I wasn’t sure feeling touched was even an appropriate internal response, but I had been. And I knew if Liam was hurting, I wanted to help make it—not less. But smoother, maybe. I wanted him to know he’d have someone in the hurt to sit with.
“Then of course,” I said, “I’ll be there.”
Now, we’re fifteen minutes from his childhood home, and ever since we climbed back in the car after topping up on gas and grabbing a few snacks, Liam’s been antsy. Anxious.
“I don’t know how to explain,” he says, the words torn, “how uncomfortable it is. When I visit my family.”
I set my elbow on the console, lean in his direction. “Do you want to try?”
He breathes quietly for a few seconds. “Yeah. But I don’t want to villainize them to you before you meet them.”
I catch his eyes. “I can keep it separate. Your feelings, my first impressions.”
He chews on his lip, but eventually, Liam sighs long, then expels his words in a verbal exorcism.
“I’ll hold the baby wrong and never get a second chance.
Buy a birthday present that’s a choking hazard.
Mention something baseball related that makes my brothers-in-law roll their eyes.
Talk about Dad and send my mother to her room in tears for the rest of the afternoon.
It’s like I’m walking on eggshells all the time.
Like I’m—I don’t know—like they need me to be something I haven’t figured out how to be yet. ”
After a beat I ask, “Does it feel like they want you to be more like your dad?”
His fingers tense on the steering wheel. “Yes.
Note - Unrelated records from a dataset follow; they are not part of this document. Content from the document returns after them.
Organism: Homo sapiens
Source: Enrichr library Rare Diseases AutoRIF ARCHS4 Predictions
Set type: genes associated with a disease
Resource: https://amp.pharm.mssm.edu/geneshot/

Genes (200):
ABL1, ACIN1, ACTN4, ADGRA2, AFAP1, AFDN, AFF4, AMOTL1, ANKRD52, ANTXR1, AP2B1, AP3D1, APP, ARHGAP35, ARHGEF11, ARHGEF12, ARHGEF17, ASXL1, ATN1, ATP2A2, ATRN, BAG6, BCAR1, BLTP2, CANX,
CARM1, CDC42BPB, CHD4, CHPF, CHST3, CIC, CKAP5, CLIC4, CLTC, CNOT1, CNOT12, COL12A1, COL16A1, COL5A1, COL5A2, CTIF, CTNNA1, CTNND1, CYTH3, DAB2IP, DAG1, DDB1, DIDO1, DOCK1, DST,
DVL3, DYNC1H1, EFEMP2, EIF4G1, EP400, EPB41L2, ERF, EVC, EXT1, FAM168B, FBXL19, FERMT2, FKBP10, FLNA, FSTL1, FUBP3, GALNT2, GANAB, GBF1, GCN1, GPC1, GPR107, GTF2I, GTF3C1, HCFC1,
HDLBP, HEG1, HERC2, HMGXB3, HNRNPU, HNRNPUL1, HTT, HUWE1, ICMT, ILF3, INCENP, INPPL1, INTS1, IPO7, KDM3B, KDM5C, KHSRP, KIRREL1, KPNB1, LAMB1, LAMB2, LAMC1, LARP1, LMNB2, LRP1,
LRRC59, MACF1, MAP4, MCM3AP, MEGF8, MKI67, MLLT1, MPRIP, MRC2, MTCL2, MTOR, MYO1C, NCKAP1, NCOR2, NDST1, NEO1, NFATC4, NFE2L1, NID1, NOMO1, NOP9, NOTCH2, NPLOC4, NSD2, NUMA1,
NUP205, PARVA, PHRF1, PIP5K1A, PKD1P1, PLCG1, PLXNA1, PLXNB2, POFUT2, POLR2A, PRKDC, PRPF8, PRRC2A, PRRC2B, PTK7, PTMS, PTPN11, PTPRS, PXDN, RAD23B, RAI1, RP11-958N24.1, RRBP1, SBF1, SCAF1,
SCARF2, SCRIB, SEC16A, SEC61A1, SELENON, SERPINH1, SH3BP4, SH3PXD2A, SH3PXD2B, SKI, SLC12A4, SLC39A7, SLC4A2, SMG5, SMG6, SNRNP200, SPTAN1, SPTBN1, SRCAP, SREBF2, SRRM2, SUPT6H, SYDE1, TANC1, TAOK2,
TASOR2, TCF20, TEAD1, TIMP2, TMEM63B, TNPO1, TNPO2, TRIO, TRIP12, TRRAP, TTYH3, U2AF2, UBA1, UBFD1, UBR4, UGGT1, UPF1, URB1, VCL, WDFY3, WNK1, YAP1, ZC3H7B, ZCCHC14, ZNF664

Gene set: Edinburgh malformation syndrome
Organism: Candida albicans SC5314
Source: Gene Ontology annotations
Aspect: biological process
Evidence codes: IBA biological aspect of ancestor; IEA electronic annotation

Genes annotated directly (1):
- CAALFM_C301280WA (uncharacterized protein): acts upstream of or within, IEA | involved in, IBA

GO term: cytokinin biosynthetic process
The chemical reactions and pathways resulting in the formation of cytokinins, a class of adenine-derived compounds that can function in plants as growth regulators.
Identifier: GO:0009691
Synonyms: cytokinin anabolism; cytokinin biosynthesis; cytokinin formation; cytokinin synthesis
Parent terms: is a cytokinin metabolic process; is a hormone biosynthetic process
hypogonadism
Homo sapiens, Harmonizome dataset DISEASES Curated Gene-Disease Association Evidence Scores

A gonadal disease that is characterized by diminished functional activity of the gonads. (Human Disease Ontology, DOID_1924)

Set type: disease
Association: gene-disease associations by integrating evidence from manual literature curation
Measurement: association by literature curation

Genes (17):
- ANOS1 (anosmin 1)
- CHD7 (chromodomain helicase DNA binding protein 7)
- DUSP6 (dual specificity phosphatase 6)
- FGF17 (fibroblast growth factor 17)
- FGF8 (fibroblast growth factor 8)
- FGFR1 (fibroblast growth factor receptor 1)
- FLRT3 (fibronectin leucine rich transmembrane protein 3)
- GNRH1 (gonadotropin releasing hormone 1)
- HS6ST1 (heparan sulfate 6-O-sulfotransferase 1)
- IL17RD (interleukin 17 receptor D)
- NSMF (NMDA receptor synaptonuclear signaling and neuronal migration factor)
- PROK2 (prokineticin 2)
- PROKR2 (prokineticin receptor 2)
- SEMA3A (semaphorin 3A)
- SOX10 (SRY-box transcription factor 10)
- SPRY4 (sprouty RTK signaling antagonist 4)
- WDR11 (WD repeat domain 11)
Gene set: PMC9528698-NIHMS1835045-supplement-Supp Table 27 6.Xlsx-Control TTN-Gene TTN
Species: Homo sapiens
Database: Enrichr library Rummagene kinases
Study: PMC9528698
Set type: gene sets mined from supplementary tables of open-access papers
Resource: https://rummagene.com/

Genes (122):
CRIP2, SNTG2, PALM2AKAP2, TFPI, PROCR, SLC16A12, BGN, IFITM3, DHRS7, COXFA4L2, ACTG2, ADH1A, NCAM2, DOCK10, PEX16, RASL11B, ASAH1, RPLP0P6, TUBA4A, KNG1, BLOC1S4, ADH1B, LMNA, SNCG, SNAI2,
FHL2, RPL18, ANK1, ADH1C, RPS27, TMSB10, ABCC9, GLIS3, NLGN1, SMYD1, SRPX, PDE10A, RPLP1, AGT, ENO1, PDE7B, COL8A1, ACTG1, APOE, ADAMTS12, CAVIN3, TPPP3, MAP3K8, PTMA, CNTN6,
PPIB, S100A6, NUTF2, SYNM, TNC, FLNB, ATP1B1, PI15, APOD, PSAP, MUS81, IGFBP5, MKRN3, COL6A2, LAMA4, KCNJ6, RPS14, C1S, ADAMTS9, NT5C, CFD, EPOR, STEAP4, NALF1, RBFOX1,
NGF, TAGLN, S100A11, SELENOM, RPL3, TUBA1B, FABP5, COL6A3, IL18R1, RACK1, CD38, FN1, MYOF, IFITM2, MGP, PLA2G2A, RPS18, TNFRSF12A, COL5A3, PNRC1, PPP1R14A, RPS2, MICALL2, KCNJ8, TIMP1,
FABP5P3, CD63, RPLP0, BMX, COL4A1, TNFRSF19, MYH6, PTP4A3, ADAMTS4, MRGPRF, BICDL1, GGT5, RPLP2, PRUNE2, SLC2A4, RPL13A, COL1A2, GPAT2, ACTB, RPL15, VSIR, NOCT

And I think it breaks their heart that I’m not.”
Beneath his words, I hear the rest of it: It breaks my heart that I’m not like him most of all.
There’s no way Liam has zero of his father’s traits, but he’s only twenty-one. Surely his family isn’t looking for him to become the man they lost?
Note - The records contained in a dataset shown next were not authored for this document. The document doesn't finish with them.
Targets supported by HITS-CLIP, PAR-CLIP, continued:
GMEB2, CMIP, SNAPC4, TLE2, SHROOM3, SIPA1L1, RALGAPA1, YBX3, HELZ, PLEKHO1, ZNF776, EMSY, USP30, PLEC, LCLAT1, MYNN, SCAMP5, GLI2, ALAD, BMP2, LUC7L, TINAGL1, SEC23B, PMEPA1, CST3,
FANCA, LIFR, CEP120, STRAP, ZNF296, SNTB2, XPO1, MED28, OSBPL9, KIF5C, H3C11, LAMC3, PKM, SERINC3, ERBB3, TIMM10B, ZNF557, BAZ2A, FOXP4, GALK1, VMA21, PAN3, LRRC8A, UBQLN2, RCC1,
MTA2, KIF3C, MVP, PSEN2, SVIL, RPS6, GLMP, RNF20, CRYZL1, H2AZ2, DCAKD, UFSP2, SCARB2, SCAP, SELENOK, TRABD, POGLUT1, HELB, MOSMO, TTLL12, SNX3, ACER3, NELFB, RTL8C, ISG20L2,
PPP6R2, RNF34, DOK3, NCKIPSD, DHRS3, CAPN2, SLC35B2, FAM219A, FLNB, MYO1F, CLSTN1, SH3GLB2, TRAPPC9, EAF1, C6orf120, IQGAP3, SLC25A37, OGFOD1, NCOA6, NAGA, NUP155, DNAJA3, RNF19A, MLEC, CUTA,
AUP1, HOOK1, FASTKD1, KNL1, STARD3NL, KLF11, BLTP3A, MPV17, YKT6, SPNS1, PER2, ORMDL2, FEN1, OAT, OTUD1, TCOF1, SMPDL3A, CSK, SAMD1, RB1CC1, DMPK, CCSER1, TUBGCP3, NINJ1, UBE2A,
RTN4RL1, BRD4, ATF6, UNKL, WDR91, INCENP, TUBB, SLC25A33, PHF19, NPHP3, UQCRC1, SCAMP4, PIEZO1, MFN1, SEC14L2, BCOR, HLA-E, SNRPC, NAA10, FZR1, KDM6B, ATM, MAP1B, CLSTN3, MRPS31,
WDR6, CALM3, ABI2, SLC68A1, EREG, PBX2, LYST, FARSA, ABCA3, FASN, CFAP97, RGMA, BRAF, RBL1, PYURF, RAB30, COMMD2, MAPKBP1, SLC35E1, TTC9C, P3H3, RIC1, NAV1, MTHFR, AP5B1,
PHLDA1, MCM3AP, RNPEP, WNT9A, ZNF791, SUGT1, SOS2, ADGRL2, PRP4K, PLA1A, NDUFA3, PHACTR4, KIF13A, TRIOBP, ZNF710, ZMYM4, GAS1, GATAD2B, SLBP, PAPOLG, PCF11, C1orf21, ANKRA2, CSNK1D, BTBD3,
CLEC16A, ARHGAP12, SLC66A1, SLC7A1, PSMD3, PCBP2, KREMEN1, ZNF260, MED16, SNX29, TSPAN14, NFKBIB, SNX14, HERC2, MRPL17, CAD, MICALL1, ACTR5, UTY, TTLL5, NDST2, DNAJA4, LSM14A, PPP1CB, NAPB,
VPS53, PPP4R3A, YAF2, RGL1, RUBCN, PITPNB, PIK3C2B, FAM168A, STIMATE, PTCH1, USP15, ZMYND8, TMEM161A, SPTBN4, ZNF506

Targets supported by HITS-CLIP, PAR-CLIP, RNA-Seq (42):
ADGRG1, ATP6V1F, CANT1, CARNMT1, CDC25A, CDC34, CLCN5, CPA4, CRYBG1, DSG2, ELF4, ENTREP3, FAM217B, FOXP1, GLB1, HMGA1, LGR4, NEK7, NRAS, P2RX5, PGAP6, PPT2, PRKAR2A, PXDN, SACS,
SERPINE1, SHISA5, SLC25A13, SLC30A7, SLC35A2, SLC5A6, SLC61A1, SLC7A6, SMIM13, SPCS3, TGFBR1, TMED5, TNFSF9, TTYH3, USP38, VAMP3, XPO4

Targets supported by HITS-CLIP, PAR-CLIP, RNA-Seq, qCLASH (5):
SLC35F5 RPS6KB2 RHOBTB3 THBS1 PLXND1

Targets supported by HITS-CLIP, PAR-CLIP, TRAP, qCLASH (1):
- MYC (MYC proto-oncogene, bHLH transcription factor)

Targets supported by HITS-CLIP, PAR-CLIP, qCLASH (93):
- ADCY3 (adenylate cyclase 3)
- AJUBA (ajuba LIM protein)
- ALG3 (ALG3 alpha-1,3- mannosyltransferase)
- AMOTL2 (angiomotin like 2)
- ARRDC3 (arrestin domain containing 3)
- BMP5 (bone morphogenetic protein 5)
- BZW1 (basic leucine zipper and W2 domains 1)
- C19orf53 (chromosome 19 open reading frame 53)
- CCND1 (cyclin D1)
- CCNG1 (cyclin G1)
- CCT2 (chaperonin containing TCP1 subunit 2)
- CEBPD (CCAAT enhancer binding protein delta)
- CHD1 (chromodomain helicase DNA binding protein 1)
- CHD4 (chromodomain helicase DNA binding protein 4)
- CHIC1 (cysteine rich hydrophobic domain 1)
- COIL (coilin)
- COL4A1 (collagen type IV alpha 1 chain)
- CRNKL1 (crooked neck pre-mRNA splicing factor 1)
- CRYBG3 (crystallin beta-gamma domain containing 3)
- DST (dystonin)
- DUSP1 (dual specificity phosphatase 1)
- E2F4 (E2F transcription factor 4)
- EEF1AKMT4 (EEF1A lysine methyltransferase 4)
- EGR1 (early growth response 1)
- EIF3J (eukaryotic translation initiation factor 3 subunit J)
- EIF4B (eukaryotic translation initiation factor 4B)
- ENSG00000250644
- ENTPD7 (ectonucleoside triphosphate diphosphohydrolase 7)
- EPAS1 (endothelial PAS domain protein 1)
- EXOC4 (exocyst complex component 4)
- FAF2 (Fas associated factor family member 2)
- FBRSL1 (fibrosin like 1)
- FBXO28 (F-box protein 28)
- FLNA (filamin A)
- FN1 (fibronectin 1)
- FSTL1 (follistatin like 1)
- FTH1 (ferritin heavy chain 1)
- GPI (glucose-6-phosphate isomerase)
- HMGB2 (high mobility group box 2)
- INPPL1 (inositol polyphosphate phosphatase like 1)
- IRGQ (immunity related GTPase Q)
- KCMF1 (potassium channel modulatory factor 1)
- KCTD10 (potassium channel tetramerization domain containing 10)
- KDM6A (lysine demethylase 6A)
- KHSRP (KH-type splicing regulatory protein)
- KMT2B (lysine methyltransferase 2B)
- KMT2C (lysine methyltransferase 2C)
- LIMD2 (LIM domain containing 2)
- LRCH4 (leucine rich repeats and calponin homology domain containing 4)
- MAP4K3 (mitogen-activated protein kinase kinase kinase kinase 3)
- MAPK1 (mitogen-activated protein kinase 1)
- MARS1 (methionyl-tRNA synthetase 1)
- MBD2 (methyl-CpG binding domain protein 2)
- MMD (monocyte to macrophage differentiation associated)
- MRPS2 (mitochondrial ribosomal protein S2)
- MT-CYB (mitochondrially encoded cytochrome b)
- MT-ND2 (mitochondrially encoded NADH dehydrogenase 2)
- MT-ND4 (mitochondrially encoded NADH dehydrogenase 4)
- MT-ND5 (mitochondrially encoded NADH dehydrogenase 5)
- NFAT5 (nuclear factor of activated T cells 5)
- NOC3L (NOC3 like DNA replication regulator)
- NRDC (nardilysin convertase)
- OSBP (oxysterol binding protein)
- PABPC1 (poly(A) binding protein cytoplasmic 1)
- PANK3 (pantothenate kinase 3)
- PDS5A (PDS5 cohesin associated factor A)
- PEX11B (peroxisomal biogenesis factor 11 beta)
- PPP1CC (protein phosphatase 1 catalytic subunit gamma)
- QARS1 (glutaminyl-tRNA synthetase 1)
- RBMS2 (RNA binding motif single stranded interacting protein 2)
- REV3L (REV3 like, DNA directed polymerase zeta catalytic subunit)
- RNF115 (ring finger protein 115)
- RPN2 (ribophorin II)
- SECISBP2 (SECIS binding protein 2)
- SFSWAP (splicing factor SWAP)
- SKP2 (S-phase kinase associated protein 2)
- SLC75A1 (solute carrier family 75 member 1)
- SMCHD1 (structural maintenance of chromosomes flexible hinge domain containing 1)
- SMCR8 (SMCR8-C9orf72 complex subunit)
- SUZ12 (SUZ12 polycomb repressive complex 2 subunit)
- TJP1 (tight junction protein 1)
- TPP2 (tripeptidyl peptidase 2)
- TRIP13 (thyroid hormone receptor interactor 13)
- TUBA4B (tubulin alpha 4b)
- TXNIP (thioredoxin interacting protein)
- UBR4 (ubiquitin protein ligase E3 component n-recognin 4)
- VIM (vimentin)
- WDR46 (WD repeat domain 46)
- ZBTB24 (zinc finger and BTB domain containing 24)
- ZCCHC8 (zinc finger CCHC-type containing 8)
- ZFAND3 (zinc finger AN1-type containing 3)
- ZNF275 (zinc finger protein 275)
- ZNF431 (zinc finger protein 431)

Targets supported by HITS-CLIP, RNA-Seq (8):
- DLX2 (distal-less homeobox 2)
- EMB (embigin)
- MYOCD (myocardin)
- MYORG (myogenesis regulating glycosidase)
- NLN (neurolysin)
- STAC (SH3 and cysteine rich domain)
- UBASH3B (ubiquitin associated and SH3 domain containing B)
- UNC5D (unc-5 netrin receptor D)

Targets supported by HITS-CLIP, RNA-Seq, qCLASH (1):
SLC25A24

Targets supported by HITS-CLIP, qCLASH (10):
- XPC (XPC complex subunit, DNA damage recognition and repair factor)
- ENSG00000285238
- SLC35D2 (solute carrier family 35 member D2)
- APEH (acylaminoacyl-peptide hydrolase)
- ATAD5 (ATPase family AAA domain containing 5)
- ENSG00000259529
- ENSG00000268400
- PDLIM5 (PDZ and LIM domain 5)
- ALG9 (ALG9 alpha-1,2-mannosyltransferase)
- EIF3CL (eukaryotic translation initiation factor 3 subunit C like)

Targets supported by PAR-CLIP (2183):
AAGAB AARS1 AASDHPPT ABCA7 ABCB8 ABCE1 ABHD14A ABHD15 ABHD6 ABI1 ABRACL ABRAXAS1 ABTB2 AC253536.7 ACADM ACAT2 ACCS ACHE ACKR3 ACOT7 ACP1 ACP2 ACSM3 ACTMAP ACY3
ADA ADAM11 ADAM15 ADAM19 ADAM8 ADAMTS18 ADAT2 ADAT3 ADCK2 ADCY7 ADCY9 ADD3 ADGRE1 ADGRF1 ADGRF4 ADISSP ADPGK ADPRH ADRA2C AEN AFMID AGAP2 AGAP3 AGBL2 AGFG2
AGTRAP AHR AICDA AIG1 AIM2 AIRIM AK2 AKAP17A AKAP19 AKR1A1 AL157392.5 ALDH16A1 ALDH1B1 ALG10B ALG11 ALKBH2 ALKBH5 AMH AMMECR1 AMN1 AMOTL1 AMPD3 ANAPC1 ANAPC11 ANAPC15
ANAPC7 ANKEF1 ANKRD10 ANKRD13B ANKRD16 ANKRD23 ANKRD27 ANKRD46 ANKRD54 ANKS6 ANO2 ANOS1 ANXA4 AOC1 AOC3 AP1M2 AP1S3 AP2A2 APBA3 APEX2 APLN APMAP APOBEC3F APOLD1 APPL1
APTX AQP3 AREL1 ARF5 ARHGAP30 ARHGAP33 ARHGEF19 ARHGEF2 ARHGEF4 ARHGEF5 ARID4B ARID5A ARL8A ARMC5 ARMC6 ARRDC1 ARRDC4 ARSA ARSD ASAH2 ASB1 ASB8 ASIC3 ASMTL ASPG
ATAD2 ATF7 ATF7IP2 ATG101 ATG16L1 ATG4D ATG5 ATG9B ATOSA ATP11A ATP13A3 ATP1A3 ATP5F1C ATP5F1D ATP5IF1 ATP5MC2 ATP5MC3 ATP5PB ATP5PO ATP6AP1 ATP6V1D ATRAID ATXN3 ATXN7-1 AZIN1
B3GALT5 B3GALT6 B3GNT5 B4GALNT4 BACH1 BARD1 BARHL1 BBLN BBS2 BCAR3 BCAT2 BCDIN3D BCKDK BCL11A BCL2L10 BEND7 BET1L BICD1 BID BIRC5 BLACAT1 BLCAP BLNK BLOC1S2 BLOC1S3
BLOC1S6 BMX BNC2 BNIP1 BOLA2-SMG1P6 BOLA2B BOP1 BRAT1 BRI3 BRME1 BROX BSCL2 BSDC1 BSND BTD BTF3 BTN2A1 C12orf75 C14orf119 C16orf46 C17orf58 C18orf54 C19orf44 C1GALT1 C1orf174
C1orf216 C1orf35 C1orf52 C1QTNF1 C1QTNF6 C2 C21orf91 C3orf38 C4orf46 C5orf34 C8orf33 CA12 CABLES1 CACNB3 CACYBP CADM1 CALCOCO1 CALD1 CALHM2 CALY CAPZA2 CARD8 CARMIL2 CASP7 CASP8
CASP8AP2 CASP9 CAST CASZ1 CAVIN3 CBFA2T2 CBFB CBLN3 CBX3 CBX7 CBX8 CBY1 CC2D1B CCDC107 CCDC116 CCDC117 CCDC14 CCDC171 CCDC174 CCDC28A CCDC28B CCDC32 CCDC43 CCDC61 CCDC69
CCDC86 CCDC9 CCM2L CCN1 CCNE1 CCNL2 CCNO CCNQ CCR1 CCR7 CCT3 CD22 CD226 CD274 CD2BP2 CD38 CD4 CD55 CD74 CD80 CDAN1 CDC40 CDC42BPG CDC42EP1 CDC42EP3
CDCA5 CDCA7 CDH15 CDH3 CDH6 CDK2AP2 CDKL2 CDR2 CEACAM19 CEBPB CENPI CENPX CEP104 CEP162 CEP250 CEP57 CEP63 CEP83 CERS5 CERT1 CFAP107 CFAP298 CFAP68 CFL1 CGRRF1
CHAC1 CHAMP1 CHEK1 CHID1 CHMP2A CHPF2 CHRM2 CHRM4 CHRND CHST6 CHST9 CHTF18 CHURC1 CIITA CILP2 CIRBP CIROP CKAP4 CLASRP CLCC1 CLCN2 CLDN12 CLDN15 CLDN2 CLDN4
CLEC2D CLHC1 CLIC1 CLN5 CLNK CLNS1A CLPTM1L CLTB CMC1 CMPK2 CMTM7 CNIH4 CNKSR1 CNTN1 CNTRL COG2 COL11A2 COL19A1 COL6A1 COMMD10 COMT COP1 COPS7B COPS8 COQ10A
COQ7 COQ9 CORO1A COTL1 COX16 COX19 COX5A COX6A1 COX6C COX7C COX8A CPNE7 CR2 CRACR2B CRAT CRBN CREB3L4 CREBL2 CREBZF CREG1 CROT CRYBG2 CSF2RB CSNK1G2 CSNK2A3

“He was always there,” Liam goes on. “Anytime one of us had something tricky come up, he’d be there to help navigate it.
Meanwhile, I’m not even moving home after graduation.
I’ll be absent, possibly more so than I already am.
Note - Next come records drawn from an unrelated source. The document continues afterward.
Organism: Mus musculus
Source: miEAA, miRTarBase mature

microRNAs (2):
- mmu-miR-190a-5p
- mmu-miR-503-5p

microRNA set: Inha
# sphingoid biosynthetic process

Organism: Candida albicans SC5314
Source: Gene Ontology annotations
Aspect: biological process
Evidence codes: IBA biological aspect of ancestor

The chemical reactions and pathways resulting in the formation of sphingoids, any of a class of compounds comprising sphinganine and its homologues and stereoisomers, and derivatives of these compounds.

Genes annotated directly (1):
- SUR2 (sphingosine hydroxylase): involved in, IBA

Further genes annotated to more specific terms (5):
- LCB4 (sphinganine kinase)
- LCB2 (serine C-palmitoyltransferase)
- DES1 (Des1p)
- CAALFM_C401090CA (uncharacterized protein)
- CAALFM_CR08640CA (serine C-palmitoyltransferase)

Identifier: GO:0046520
Synonyms: sphingoid anabolism; sphingoid biosynthesis; sphingoid formation; sphingoid synthesis
Parent terms: is a sphingolipid biosynthetic process; is a sphingoid metabolic process
Child terms with annotated genes: sphingosine biosynthetic process (5)
Set: Trachea-tracheal goblet cell
Species: Homo sapiens
Database: Harmonizome dataset Tabula Sapiens Gene-Cell Associations
Description: tracheal goblet cell from trachea associated with CL_1000329 (Tabula Sapiens)
Set type: cell type
Association: gene-cell type associations by differential expression of gene across cell types
Measurement: gene expression by RNA-seq

Genes (100):
- SLC26A4 (solute carrier family 26 member 4)
- IDO1 (indoleamine 2,3-dioxygenase 1)
- VMO1 (vitelline membrane outer layer 1 homolog)
- ATP12A (ATPase H+/K+ transporting non-gastric alpha2 subunit)
- MUC5B (mucin 5B, oligomeric mucus/gel-forming)
- MUC5AC (mucin 5AC, oligomeric mucus/gel-forming)
- BPIFA1 (BPI fold containing family A member 1)
- CEACAM6 (CEA cell adhesion molecule 6)
- BPIFB1 (BPI fold containing family B member 1)
- LCN2 (lipocalin 2)
- SLC5A5 (solute carrier family 5 member 5)
- CXCL6 (C-X-C motif chemokine ligand 6)
- IL19 (interleukin 19)
- AGR2 (anterior gradient 2, protein disulphide isomerase family member)
- CEACAM5 (CEA cell adhesion molecule 5)
- GLYATL2 (glycine-N-acyltransferase like 2)
- SLC5A8 (solute carrier family 5 member 8)
- CDC20B (cell division cycle 20B)
- MUC4 (mucin 4, cell surface associated)
- SLC51A (solute carrier family 51 member A)
- MSLN (mesothelin)
- RDH10 (retinol dehydrogenase 10)
- CFB (complement factor B)
- DHRS9 (dehydrogenase/reductase 9)
- CHST6 (carbohydrate sulfotransferase 6)
- ZNF648 (zinc finger protein 648)
- TSPAN1 (tetraspanin 1)
- ST6GALNAC1 (ST6 N-acetylgalactosaminide alpha-2,6-sialyltransferase 1)
- CACNA1E (calcium voltage-gated channel subunit alpha1 E)
- ABCA13 (ATP binding cassette subfamily A member 13)
- PRR15 (proline rich 15)
- SVOPL (SVOP like)
- IL17REL (interleukin 17 receptor E like)
- RIMS1 (regulating synaptic membrane exocytosis 1)
- SLC4A8 (solute carrier family 4 member 8)
- GNE (glucosamine (UDP-N-acetyl)-2-epimerase/N-acetylmannosamine kinase)
- WFDC2 (WAP four-disulfide core domain 2)
- GALNT6 (polypeptide N-acetylgalactosaminyltransferase 6)
- SOX21 (SRY-box transcription factor 21)
- ATP7B (ATPase copper transporting beta)
- CXCL17 (C-X-C motif chemokine ligand 17)
- DTX2 (deltex E3 ubiquitin ligase 2)
- MUC16 (mucin 16, cell surface associated)
- TMC5 (transmembrane channel like 5)
- SLC44A4 (solute carrier family 44 member 4)
- SPDEF (SAM pointed domain containing ETS transcription factor)
- ANKRD36C (ankyrin repeat domain 36C)
- HES6 (hes family bHLH transcription factor 6)
- HMGB3 (high mobility group box 3)
- SMIM33 (small integral membrane protein 33)
- PRSS23 (serine protease 23)
- ERN2 (endoplasmic reticulum to nucleus signaling 2)
- SLC15A2 (solute carrier family 15 member 2)
- VILL (villin like)
- ATP2C2 (ATPase secretory pathway Ca2+ transporting 2)
- TFF3 (trefoil factor 3)
- PAQR4 (progestin and adipoQ receptor family member 4)
- SRD5A3 (steroid 5 alpha-reductase 3)
- SACK1D (scaffolding CK1 anchoring protein D)
- BCL2L15 (BCL2 like 15)
- IL23A (interleukin 23 subunit alpha)
- PRSS22 (serine protease 22)
- CCNO (cyclin O)
- CDC42EP5 (CDC42 effector protein 5)
- SLC4A11 (solute carrier family 4 member 11)
- CLDN22 (claudin 22)
- LYPD2 (LY6/PLAUR domain containing 2)
- FUT3 (fucosyltransferase 3 (Lewis blood group))
- EPS8L1 (EPS8 signaling adaptor L1)
- LENG9 (leukocyte receptor cluster member 9)
- MUC20 (mucin 20, cell surface associated)
- MCIDAS (multiciliate differentiation and DNA synthesis associated cell cycle protein)
- FUT6 (fucosyltransferase 6)
- HS3ST1 (heparan sulfate-glucosamine 3-sulfotransferase 1)
- CRYM (crystallin mu)
- SLC6A20 (solute carrier family 6 member 20)
- CAPN5 (calpain 5)
- CP (ceruloplasmin)
- SLC9A3 (solute carrier family 9 member A3)
- CREB3L4 (cAMP responsive element binding protein 3 like 4)
- CDH26 (cadherin 26)
- CLIC6 (CLIC family member 6)
- FUT2 (fucosyltransferase 2 (H blood group))
- SACK1E (scaffolding CK1 anchoring protein E)
- SLC35C1 (solute carrier family 35 member C1)
- GOLM1 (golgi membrane protein 1)
- INSL4 (insulin like 4)
- SOX2 (SRY-box transcription factor 2)
- MACC1 (MET transcriptional regulator MACC1)
- B3GNT3 (UDP-GlcNAc:betaGal beta-1,3-N-acetylglucosaminyltransferase 3)
- PADI1 (peptidyl arginine deiminase 1)
- TMEM213 (transmembrane protein 213)
- B3GNT7 (UDP-GlcNAc:betaGal beta-1,3-N-acetylglucosaminyltransferase 7)
- SGSM3 (small G protein signaling modulator 3)
- S100P (S100 calcium binding protein P)
- KCNE3 (potassium voltage-gated channel subfamily E regulatory subunit 3)
- ABCA7 (ATP binding cassette subfamily A member 7)
- GALNT5 (polypeptide N-acetylgalactosaminyltransferase 5)
- TNIP3 (TNFAIP3 interacting protein 3)
- PTPRH (protein tyrosine phosphatase receptor type H)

I missed Kayla’s engagement because I was playing in Texas, and Heather’s pissed I didn’t meet her baby until he was three months old.
And my mom”—his laugh is dry—“she’s there, but she isn’t there. ”
He shakes his head, turning onto a quiet street lined with magnolias. The houses are uniform, lined up like soldiers on tight lots. The car turns onto a cracked driveway, toward a redbrick house with a pot of dying white flowers on the front porch.
“Nothing that happens over the next two days is going to make me want you less,” I promise him. “We’re here in memory of your dad. Everything else is periphery.”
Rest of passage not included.